HOW TO COMPLETE THIS TASK →
Your reply should be one number: how many lines of the records below contain the string "succinocarboxamide".

AVAILABLE DATA →
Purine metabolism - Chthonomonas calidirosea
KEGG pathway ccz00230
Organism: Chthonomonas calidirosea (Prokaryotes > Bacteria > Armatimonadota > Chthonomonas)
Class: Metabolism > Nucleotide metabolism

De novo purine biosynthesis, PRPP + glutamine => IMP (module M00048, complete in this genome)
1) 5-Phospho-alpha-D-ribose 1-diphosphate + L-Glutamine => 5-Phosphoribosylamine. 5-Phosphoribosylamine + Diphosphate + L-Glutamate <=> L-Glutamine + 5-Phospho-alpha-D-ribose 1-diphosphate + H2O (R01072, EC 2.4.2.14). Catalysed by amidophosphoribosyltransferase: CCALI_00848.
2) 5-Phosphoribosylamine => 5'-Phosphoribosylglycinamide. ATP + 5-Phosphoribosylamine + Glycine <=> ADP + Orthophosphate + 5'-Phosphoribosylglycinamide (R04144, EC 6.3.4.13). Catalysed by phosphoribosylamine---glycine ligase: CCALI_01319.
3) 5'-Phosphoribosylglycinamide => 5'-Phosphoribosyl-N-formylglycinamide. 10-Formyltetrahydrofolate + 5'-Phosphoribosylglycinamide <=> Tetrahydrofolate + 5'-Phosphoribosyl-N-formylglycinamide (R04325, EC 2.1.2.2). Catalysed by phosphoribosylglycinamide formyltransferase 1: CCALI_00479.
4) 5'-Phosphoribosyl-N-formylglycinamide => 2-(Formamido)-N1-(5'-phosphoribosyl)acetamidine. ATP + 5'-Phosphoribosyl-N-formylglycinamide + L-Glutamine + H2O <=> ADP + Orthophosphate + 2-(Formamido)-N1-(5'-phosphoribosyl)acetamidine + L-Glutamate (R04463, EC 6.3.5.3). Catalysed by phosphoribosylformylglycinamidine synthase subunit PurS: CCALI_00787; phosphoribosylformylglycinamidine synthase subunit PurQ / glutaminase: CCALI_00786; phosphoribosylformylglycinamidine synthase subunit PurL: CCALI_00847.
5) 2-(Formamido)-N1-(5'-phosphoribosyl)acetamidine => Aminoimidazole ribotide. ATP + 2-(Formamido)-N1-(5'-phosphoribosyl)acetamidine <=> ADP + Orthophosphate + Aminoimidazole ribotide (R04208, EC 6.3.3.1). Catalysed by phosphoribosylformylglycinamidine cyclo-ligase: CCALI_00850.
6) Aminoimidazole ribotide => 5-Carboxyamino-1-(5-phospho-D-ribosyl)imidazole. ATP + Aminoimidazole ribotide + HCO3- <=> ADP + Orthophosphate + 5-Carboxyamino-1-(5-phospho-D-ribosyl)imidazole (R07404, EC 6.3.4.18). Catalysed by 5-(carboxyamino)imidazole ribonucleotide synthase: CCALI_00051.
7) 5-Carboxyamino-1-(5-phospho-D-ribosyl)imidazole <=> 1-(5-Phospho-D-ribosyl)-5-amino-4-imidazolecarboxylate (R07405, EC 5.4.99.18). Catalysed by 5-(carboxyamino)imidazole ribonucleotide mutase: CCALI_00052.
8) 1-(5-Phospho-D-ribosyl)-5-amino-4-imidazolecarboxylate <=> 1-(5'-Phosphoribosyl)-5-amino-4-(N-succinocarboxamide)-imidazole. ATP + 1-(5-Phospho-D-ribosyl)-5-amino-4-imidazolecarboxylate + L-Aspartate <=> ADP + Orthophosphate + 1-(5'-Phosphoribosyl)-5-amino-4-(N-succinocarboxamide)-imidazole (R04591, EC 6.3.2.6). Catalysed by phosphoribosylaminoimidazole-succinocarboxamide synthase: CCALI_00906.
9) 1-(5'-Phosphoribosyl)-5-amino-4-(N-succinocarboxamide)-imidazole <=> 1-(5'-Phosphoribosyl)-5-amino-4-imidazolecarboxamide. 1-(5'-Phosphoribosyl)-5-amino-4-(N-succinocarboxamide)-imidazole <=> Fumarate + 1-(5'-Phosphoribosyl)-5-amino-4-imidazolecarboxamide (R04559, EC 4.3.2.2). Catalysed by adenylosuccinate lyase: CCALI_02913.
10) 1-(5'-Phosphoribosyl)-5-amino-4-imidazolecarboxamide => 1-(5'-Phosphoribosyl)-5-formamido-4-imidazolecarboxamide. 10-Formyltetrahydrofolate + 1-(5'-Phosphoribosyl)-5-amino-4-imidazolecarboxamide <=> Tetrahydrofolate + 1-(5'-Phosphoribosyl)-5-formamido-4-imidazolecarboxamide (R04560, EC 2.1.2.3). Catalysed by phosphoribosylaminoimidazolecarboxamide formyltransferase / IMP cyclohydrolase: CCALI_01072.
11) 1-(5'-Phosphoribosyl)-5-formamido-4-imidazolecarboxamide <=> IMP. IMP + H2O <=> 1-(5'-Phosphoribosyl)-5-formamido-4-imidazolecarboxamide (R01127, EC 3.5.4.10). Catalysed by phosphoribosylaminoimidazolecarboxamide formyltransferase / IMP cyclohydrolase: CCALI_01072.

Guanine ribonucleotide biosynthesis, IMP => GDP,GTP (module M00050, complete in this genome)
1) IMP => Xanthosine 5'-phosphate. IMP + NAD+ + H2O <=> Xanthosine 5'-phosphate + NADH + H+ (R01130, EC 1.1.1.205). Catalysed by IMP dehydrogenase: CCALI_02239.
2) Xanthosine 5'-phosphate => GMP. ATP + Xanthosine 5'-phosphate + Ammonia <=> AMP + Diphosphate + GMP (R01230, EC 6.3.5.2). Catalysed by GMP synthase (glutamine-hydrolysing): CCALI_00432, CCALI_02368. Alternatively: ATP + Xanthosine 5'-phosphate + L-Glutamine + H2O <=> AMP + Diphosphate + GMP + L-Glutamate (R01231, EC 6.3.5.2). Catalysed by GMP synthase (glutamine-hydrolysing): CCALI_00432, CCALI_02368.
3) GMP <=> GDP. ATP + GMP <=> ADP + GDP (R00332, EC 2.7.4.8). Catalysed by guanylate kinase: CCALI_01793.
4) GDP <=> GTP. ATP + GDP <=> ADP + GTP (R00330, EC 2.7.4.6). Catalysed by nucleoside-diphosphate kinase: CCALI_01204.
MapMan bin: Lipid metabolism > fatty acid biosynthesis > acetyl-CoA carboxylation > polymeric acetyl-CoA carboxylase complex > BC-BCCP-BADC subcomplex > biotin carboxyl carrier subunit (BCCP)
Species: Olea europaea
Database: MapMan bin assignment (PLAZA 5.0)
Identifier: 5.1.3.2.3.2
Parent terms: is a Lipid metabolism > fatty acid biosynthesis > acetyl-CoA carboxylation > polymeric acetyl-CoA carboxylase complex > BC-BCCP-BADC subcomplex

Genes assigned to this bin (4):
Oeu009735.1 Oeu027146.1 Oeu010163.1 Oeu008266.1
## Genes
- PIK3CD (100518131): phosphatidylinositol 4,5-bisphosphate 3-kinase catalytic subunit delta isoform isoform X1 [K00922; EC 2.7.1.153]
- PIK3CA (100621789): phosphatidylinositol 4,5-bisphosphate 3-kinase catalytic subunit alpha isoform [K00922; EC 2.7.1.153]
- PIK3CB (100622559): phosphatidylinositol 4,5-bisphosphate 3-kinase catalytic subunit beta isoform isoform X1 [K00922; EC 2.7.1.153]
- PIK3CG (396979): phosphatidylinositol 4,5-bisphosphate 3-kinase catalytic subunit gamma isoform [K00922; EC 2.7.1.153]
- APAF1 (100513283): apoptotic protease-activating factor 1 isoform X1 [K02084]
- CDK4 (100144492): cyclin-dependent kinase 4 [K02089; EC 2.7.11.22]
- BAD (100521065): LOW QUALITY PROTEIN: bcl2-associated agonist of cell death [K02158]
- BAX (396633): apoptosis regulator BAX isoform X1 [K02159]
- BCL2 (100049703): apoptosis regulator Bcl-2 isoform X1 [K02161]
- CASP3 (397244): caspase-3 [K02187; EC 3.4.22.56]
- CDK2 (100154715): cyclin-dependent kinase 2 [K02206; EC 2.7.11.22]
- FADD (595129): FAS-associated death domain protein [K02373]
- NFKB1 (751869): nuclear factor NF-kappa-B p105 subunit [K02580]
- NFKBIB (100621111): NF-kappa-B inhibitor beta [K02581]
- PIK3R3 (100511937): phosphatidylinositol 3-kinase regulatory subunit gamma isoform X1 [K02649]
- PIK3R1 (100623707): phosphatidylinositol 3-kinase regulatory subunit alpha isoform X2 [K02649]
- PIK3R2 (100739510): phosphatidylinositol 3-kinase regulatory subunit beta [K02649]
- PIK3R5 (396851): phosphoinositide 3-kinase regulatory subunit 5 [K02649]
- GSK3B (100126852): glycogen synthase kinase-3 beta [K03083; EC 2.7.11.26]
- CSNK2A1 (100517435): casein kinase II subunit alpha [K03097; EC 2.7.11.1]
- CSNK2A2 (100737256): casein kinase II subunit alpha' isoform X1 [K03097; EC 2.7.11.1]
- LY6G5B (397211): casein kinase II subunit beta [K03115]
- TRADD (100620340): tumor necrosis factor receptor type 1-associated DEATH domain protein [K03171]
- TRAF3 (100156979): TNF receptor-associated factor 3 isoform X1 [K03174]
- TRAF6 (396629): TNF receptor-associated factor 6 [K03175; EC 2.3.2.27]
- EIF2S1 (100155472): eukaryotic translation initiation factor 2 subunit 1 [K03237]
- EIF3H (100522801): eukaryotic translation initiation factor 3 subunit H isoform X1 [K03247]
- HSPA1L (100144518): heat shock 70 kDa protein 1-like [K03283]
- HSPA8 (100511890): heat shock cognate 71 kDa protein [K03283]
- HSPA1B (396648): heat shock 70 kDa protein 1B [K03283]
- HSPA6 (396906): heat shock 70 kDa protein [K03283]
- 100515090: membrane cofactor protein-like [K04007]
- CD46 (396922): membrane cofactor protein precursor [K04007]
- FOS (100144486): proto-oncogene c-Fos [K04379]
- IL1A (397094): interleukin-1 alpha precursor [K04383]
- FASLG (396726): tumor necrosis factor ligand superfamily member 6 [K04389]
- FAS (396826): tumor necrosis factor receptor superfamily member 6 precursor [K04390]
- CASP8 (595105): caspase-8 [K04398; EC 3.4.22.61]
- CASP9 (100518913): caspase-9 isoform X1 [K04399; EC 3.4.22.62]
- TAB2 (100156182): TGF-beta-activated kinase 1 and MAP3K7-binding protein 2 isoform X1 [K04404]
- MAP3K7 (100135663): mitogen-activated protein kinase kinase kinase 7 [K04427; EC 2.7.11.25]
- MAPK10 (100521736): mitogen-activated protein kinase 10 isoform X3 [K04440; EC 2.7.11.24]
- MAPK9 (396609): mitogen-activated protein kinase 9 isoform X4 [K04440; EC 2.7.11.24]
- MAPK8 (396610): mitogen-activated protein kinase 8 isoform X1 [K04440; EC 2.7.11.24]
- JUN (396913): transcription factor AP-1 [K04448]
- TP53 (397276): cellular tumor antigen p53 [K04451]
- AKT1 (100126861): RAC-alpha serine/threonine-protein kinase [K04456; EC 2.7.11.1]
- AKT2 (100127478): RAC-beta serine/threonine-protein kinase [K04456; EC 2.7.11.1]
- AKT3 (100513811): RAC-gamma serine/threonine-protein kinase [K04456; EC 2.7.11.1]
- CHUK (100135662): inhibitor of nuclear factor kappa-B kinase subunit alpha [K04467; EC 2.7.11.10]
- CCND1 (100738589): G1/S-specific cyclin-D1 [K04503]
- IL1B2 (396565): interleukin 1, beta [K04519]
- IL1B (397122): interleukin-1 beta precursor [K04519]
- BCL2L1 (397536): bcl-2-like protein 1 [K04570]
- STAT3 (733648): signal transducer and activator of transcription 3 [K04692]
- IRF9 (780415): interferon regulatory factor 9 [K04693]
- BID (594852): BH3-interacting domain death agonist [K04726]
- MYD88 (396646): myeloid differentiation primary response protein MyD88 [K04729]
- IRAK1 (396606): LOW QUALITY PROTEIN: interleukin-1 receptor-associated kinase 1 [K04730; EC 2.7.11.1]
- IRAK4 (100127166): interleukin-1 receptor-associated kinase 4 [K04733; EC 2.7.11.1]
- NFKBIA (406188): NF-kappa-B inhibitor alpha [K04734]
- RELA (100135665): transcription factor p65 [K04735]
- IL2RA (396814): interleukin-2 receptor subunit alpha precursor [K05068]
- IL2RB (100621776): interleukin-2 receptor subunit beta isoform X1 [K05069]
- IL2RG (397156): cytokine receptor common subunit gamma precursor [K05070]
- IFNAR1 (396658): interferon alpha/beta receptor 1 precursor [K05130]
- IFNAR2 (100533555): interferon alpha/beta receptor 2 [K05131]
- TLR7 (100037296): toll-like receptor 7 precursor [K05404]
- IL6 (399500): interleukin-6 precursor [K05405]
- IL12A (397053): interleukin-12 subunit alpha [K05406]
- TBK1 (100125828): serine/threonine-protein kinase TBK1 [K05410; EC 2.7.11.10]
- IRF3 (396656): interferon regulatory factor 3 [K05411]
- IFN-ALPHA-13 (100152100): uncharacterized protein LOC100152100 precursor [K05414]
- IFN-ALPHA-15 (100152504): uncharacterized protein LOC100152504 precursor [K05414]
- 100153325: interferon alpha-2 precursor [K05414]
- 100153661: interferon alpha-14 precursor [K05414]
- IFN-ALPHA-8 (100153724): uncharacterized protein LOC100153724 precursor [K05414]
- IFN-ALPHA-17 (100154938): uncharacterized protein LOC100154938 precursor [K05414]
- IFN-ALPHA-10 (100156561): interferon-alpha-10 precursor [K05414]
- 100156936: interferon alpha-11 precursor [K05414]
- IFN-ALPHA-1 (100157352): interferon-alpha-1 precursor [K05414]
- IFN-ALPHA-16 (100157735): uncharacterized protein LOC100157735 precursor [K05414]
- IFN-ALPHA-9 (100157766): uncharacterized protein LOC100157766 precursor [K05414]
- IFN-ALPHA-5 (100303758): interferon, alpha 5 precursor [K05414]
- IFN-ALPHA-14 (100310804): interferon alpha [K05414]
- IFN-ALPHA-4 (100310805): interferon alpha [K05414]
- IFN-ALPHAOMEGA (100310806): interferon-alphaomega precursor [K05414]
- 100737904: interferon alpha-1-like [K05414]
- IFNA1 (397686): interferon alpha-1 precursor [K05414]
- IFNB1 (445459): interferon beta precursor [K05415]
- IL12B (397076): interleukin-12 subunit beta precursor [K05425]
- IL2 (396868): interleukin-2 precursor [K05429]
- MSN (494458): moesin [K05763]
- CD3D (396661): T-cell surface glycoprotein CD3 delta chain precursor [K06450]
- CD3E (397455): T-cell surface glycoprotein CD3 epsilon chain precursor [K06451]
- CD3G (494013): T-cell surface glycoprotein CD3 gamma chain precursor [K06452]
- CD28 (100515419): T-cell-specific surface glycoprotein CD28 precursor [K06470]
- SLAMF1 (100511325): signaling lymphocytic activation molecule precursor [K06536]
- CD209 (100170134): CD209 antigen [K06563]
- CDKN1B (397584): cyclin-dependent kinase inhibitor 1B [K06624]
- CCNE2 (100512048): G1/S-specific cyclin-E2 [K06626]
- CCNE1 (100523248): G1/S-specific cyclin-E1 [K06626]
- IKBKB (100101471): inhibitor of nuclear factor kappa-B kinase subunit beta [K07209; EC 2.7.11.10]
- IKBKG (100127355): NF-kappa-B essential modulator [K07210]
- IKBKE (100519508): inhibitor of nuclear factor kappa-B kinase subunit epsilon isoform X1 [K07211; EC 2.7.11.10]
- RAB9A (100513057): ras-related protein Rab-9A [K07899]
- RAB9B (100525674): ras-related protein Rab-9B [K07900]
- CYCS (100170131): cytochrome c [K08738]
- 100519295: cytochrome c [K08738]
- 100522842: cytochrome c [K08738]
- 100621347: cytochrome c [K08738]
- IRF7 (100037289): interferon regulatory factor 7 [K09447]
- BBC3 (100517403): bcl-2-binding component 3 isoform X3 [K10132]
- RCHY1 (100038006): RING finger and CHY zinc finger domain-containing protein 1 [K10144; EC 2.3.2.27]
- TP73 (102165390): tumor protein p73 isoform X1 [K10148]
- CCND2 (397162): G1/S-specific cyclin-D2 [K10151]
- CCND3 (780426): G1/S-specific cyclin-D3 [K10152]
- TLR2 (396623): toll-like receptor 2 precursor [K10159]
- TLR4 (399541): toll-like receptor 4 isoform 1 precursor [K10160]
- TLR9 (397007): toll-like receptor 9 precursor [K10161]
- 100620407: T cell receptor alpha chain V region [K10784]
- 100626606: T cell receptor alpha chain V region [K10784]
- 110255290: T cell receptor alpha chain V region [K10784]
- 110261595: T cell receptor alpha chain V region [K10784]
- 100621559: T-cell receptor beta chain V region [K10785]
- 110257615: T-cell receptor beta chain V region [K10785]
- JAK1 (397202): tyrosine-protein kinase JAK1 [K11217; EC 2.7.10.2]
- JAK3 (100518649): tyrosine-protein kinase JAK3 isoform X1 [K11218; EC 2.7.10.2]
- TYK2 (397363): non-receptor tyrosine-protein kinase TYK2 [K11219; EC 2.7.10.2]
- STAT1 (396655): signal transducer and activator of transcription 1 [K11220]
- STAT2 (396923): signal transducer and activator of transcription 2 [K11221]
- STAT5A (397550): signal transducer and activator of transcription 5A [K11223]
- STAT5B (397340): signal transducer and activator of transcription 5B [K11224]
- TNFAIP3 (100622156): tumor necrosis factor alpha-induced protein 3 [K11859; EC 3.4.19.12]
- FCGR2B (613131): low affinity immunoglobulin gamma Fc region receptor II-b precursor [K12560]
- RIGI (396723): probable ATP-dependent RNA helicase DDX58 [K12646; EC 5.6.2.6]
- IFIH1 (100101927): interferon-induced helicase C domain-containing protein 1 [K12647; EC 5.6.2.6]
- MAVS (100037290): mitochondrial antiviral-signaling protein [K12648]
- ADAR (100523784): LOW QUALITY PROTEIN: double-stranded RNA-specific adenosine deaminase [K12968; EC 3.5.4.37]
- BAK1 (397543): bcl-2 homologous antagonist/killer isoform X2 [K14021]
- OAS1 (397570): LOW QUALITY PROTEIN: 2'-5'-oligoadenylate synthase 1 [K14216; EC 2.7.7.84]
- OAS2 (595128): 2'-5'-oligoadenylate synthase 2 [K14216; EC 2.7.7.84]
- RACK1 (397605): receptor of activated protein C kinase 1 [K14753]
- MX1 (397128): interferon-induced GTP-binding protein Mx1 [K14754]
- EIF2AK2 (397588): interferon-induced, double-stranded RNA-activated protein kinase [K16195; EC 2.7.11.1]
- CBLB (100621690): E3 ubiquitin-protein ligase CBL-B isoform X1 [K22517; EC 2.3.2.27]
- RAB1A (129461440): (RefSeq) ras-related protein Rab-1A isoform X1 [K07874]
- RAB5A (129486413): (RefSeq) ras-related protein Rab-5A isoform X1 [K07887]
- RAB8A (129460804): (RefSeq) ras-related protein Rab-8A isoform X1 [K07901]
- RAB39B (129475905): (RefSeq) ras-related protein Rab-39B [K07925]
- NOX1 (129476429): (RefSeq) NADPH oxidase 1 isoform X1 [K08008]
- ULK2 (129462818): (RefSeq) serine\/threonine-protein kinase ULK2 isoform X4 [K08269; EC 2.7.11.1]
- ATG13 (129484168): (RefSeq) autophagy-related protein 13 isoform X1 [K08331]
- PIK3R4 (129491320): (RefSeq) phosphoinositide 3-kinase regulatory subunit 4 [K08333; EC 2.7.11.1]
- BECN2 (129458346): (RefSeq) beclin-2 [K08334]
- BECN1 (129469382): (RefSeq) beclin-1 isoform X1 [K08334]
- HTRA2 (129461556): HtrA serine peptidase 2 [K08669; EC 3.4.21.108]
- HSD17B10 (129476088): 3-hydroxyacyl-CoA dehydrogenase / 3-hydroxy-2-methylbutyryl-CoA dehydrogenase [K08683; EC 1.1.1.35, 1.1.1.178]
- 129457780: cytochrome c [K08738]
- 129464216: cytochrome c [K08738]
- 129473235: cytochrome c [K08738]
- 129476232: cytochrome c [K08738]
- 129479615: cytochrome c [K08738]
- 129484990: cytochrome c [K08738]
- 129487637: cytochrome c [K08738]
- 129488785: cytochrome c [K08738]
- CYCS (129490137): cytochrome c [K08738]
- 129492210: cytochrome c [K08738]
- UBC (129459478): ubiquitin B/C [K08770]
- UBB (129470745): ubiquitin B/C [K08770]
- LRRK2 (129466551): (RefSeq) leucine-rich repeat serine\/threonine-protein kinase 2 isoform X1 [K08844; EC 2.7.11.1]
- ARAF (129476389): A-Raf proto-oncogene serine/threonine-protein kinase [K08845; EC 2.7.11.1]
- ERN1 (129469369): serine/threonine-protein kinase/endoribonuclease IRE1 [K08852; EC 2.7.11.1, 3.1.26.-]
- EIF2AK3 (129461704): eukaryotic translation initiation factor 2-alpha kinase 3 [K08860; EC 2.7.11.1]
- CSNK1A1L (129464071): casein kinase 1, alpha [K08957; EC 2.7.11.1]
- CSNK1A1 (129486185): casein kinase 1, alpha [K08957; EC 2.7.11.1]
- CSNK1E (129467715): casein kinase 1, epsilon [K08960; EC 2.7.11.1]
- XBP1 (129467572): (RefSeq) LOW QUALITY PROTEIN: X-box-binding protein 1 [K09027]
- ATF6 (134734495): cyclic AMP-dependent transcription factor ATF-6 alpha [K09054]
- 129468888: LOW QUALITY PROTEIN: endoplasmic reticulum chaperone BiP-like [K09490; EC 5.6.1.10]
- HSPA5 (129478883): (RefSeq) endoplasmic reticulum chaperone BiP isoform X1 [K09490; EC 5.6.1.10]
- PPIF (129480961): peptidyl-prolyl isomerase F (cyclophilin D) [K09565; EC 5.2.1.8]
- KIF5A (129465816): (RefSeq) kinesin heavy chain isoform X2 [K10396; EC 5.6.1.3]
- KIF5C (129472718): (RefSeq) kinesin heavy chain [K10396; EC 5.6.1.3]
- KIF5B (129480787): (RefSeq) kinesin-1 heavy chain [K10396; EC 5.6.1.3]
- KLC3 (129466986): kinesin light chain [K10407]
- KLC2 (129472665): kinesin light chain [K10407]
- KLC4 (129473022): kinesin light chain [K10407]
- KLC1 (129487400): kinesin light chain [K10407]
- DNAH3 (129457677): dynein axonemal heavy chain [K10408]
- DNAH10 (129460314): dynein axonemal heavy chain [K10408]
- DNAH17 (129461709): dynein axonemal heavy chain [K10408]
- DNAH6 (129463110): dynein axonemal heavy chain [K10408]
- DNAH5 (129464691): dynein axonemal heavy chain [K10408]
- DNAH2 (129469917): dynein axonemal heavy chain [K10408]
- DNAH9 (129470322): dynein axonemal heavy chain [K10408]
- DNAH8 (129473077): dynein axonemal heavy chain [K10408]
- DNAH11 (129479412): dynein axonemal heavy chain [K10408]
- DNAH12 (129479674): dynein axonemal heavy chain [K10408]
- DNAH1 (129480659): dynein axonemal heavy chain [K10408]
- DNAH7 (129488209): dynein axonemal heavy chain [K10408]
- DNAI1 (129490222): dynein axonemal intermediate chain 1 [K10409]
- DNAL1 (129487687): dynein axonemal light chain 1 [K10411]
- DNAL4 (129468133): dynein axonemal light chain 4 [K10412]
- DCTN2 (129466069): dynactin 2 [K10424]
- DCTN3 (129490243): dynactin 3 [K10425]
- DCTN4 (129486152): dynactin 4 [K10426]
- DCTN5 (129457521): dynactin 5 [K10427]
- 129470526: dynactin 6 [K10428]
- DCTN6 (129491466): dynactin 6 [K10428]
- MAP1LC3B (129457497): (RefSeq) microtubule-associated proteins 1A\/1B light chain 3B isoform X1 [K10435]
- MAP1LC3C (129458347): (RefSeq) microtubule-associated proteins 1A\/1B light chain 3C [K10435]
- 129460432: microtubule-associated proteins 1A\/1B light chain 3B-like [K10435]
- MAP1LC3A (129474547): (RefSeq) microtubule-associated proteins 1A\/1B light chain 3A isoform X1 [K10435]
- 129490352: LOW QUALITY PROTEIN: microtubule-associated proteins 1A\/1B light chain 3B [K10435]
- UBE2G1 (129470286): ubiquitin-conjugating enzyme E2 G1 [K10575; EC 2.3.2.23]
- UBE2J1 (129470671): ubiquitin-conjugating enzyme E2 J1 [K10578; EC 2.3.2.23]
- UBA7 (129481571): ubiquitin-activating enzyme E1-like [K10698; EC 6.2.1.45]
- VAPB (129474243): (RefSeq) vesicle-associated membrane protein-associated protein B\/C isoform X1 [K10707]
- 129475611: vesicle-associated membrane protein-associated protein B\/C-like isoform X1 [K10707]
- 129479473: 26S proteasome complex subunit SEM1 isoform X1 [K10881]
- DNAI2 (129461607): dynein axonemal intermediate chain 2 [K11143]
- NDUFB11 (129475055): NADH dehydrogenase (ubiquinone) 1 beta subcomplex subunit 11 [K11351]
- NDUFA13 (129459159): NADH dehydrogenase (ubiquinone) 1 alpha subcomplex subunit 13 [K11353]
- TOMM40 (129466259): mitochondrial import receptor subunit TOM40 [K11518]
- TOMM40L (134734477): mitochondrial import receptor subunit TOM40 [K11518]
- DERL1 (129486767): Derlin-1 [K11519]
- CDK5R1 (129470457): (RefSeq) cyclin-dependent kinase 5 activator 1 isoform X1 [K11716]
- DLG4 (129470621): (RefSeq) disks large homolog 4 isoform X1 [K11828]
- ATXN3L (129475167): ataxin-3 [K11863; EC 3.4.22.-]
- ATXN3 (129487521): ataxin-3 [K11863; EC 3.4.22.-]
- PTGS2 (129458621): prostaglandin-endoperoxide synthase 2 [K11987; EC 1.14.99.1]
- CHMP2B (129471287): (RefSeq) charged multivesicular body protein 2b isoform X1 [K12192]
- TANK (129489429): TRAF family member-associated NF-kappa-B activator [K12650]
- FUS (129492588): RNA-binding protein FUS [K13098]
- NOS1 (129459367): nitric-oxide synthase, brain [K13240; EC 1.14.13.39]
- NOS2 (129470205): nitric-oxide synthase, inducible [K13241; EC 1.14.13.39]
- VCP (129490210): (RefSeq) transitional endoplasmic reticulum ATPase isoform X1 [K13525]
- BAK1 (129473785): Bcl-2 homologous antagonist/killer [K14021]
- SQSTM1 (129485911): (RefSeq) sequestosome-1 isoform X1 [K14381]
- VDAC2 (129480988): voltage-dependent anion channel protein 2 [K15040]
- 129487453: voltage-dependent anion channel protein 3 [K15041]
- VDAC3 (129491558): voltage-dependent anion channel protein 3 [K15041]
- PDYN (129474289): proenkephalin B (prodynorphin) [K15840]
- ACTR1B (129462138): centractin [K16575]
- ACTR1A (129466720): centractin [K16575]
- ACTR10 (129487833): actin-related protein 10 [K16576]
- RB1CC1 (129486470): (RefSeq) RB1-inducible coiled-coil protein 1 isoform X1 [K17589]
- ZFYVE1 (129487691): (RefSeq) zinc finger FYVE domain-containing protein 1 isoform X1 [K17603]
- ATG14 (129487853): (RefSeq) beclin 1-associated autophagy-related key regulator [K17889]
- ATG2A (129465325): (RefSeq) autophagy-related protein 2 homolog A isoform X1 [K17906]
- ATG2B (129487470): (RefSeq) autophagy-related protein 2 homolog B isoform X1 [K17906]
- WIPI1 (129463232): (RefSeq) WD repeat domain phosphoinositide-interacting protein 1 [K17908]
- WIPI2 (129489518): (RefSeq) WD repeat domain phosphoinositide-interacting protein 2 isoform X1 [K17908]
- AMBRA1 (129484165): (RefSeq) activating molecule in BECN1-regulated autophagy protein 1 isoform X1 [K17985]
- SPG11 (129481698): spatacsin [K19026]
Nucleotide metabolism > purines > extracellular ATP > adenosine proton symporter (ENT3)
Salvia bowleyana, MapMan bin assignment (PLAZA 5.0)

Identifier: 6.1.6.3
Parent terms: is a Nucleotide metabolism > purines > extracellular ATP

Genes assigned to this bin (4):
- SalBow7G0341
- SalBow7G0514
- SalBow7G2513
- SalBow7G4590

TASK SOLUTION →
2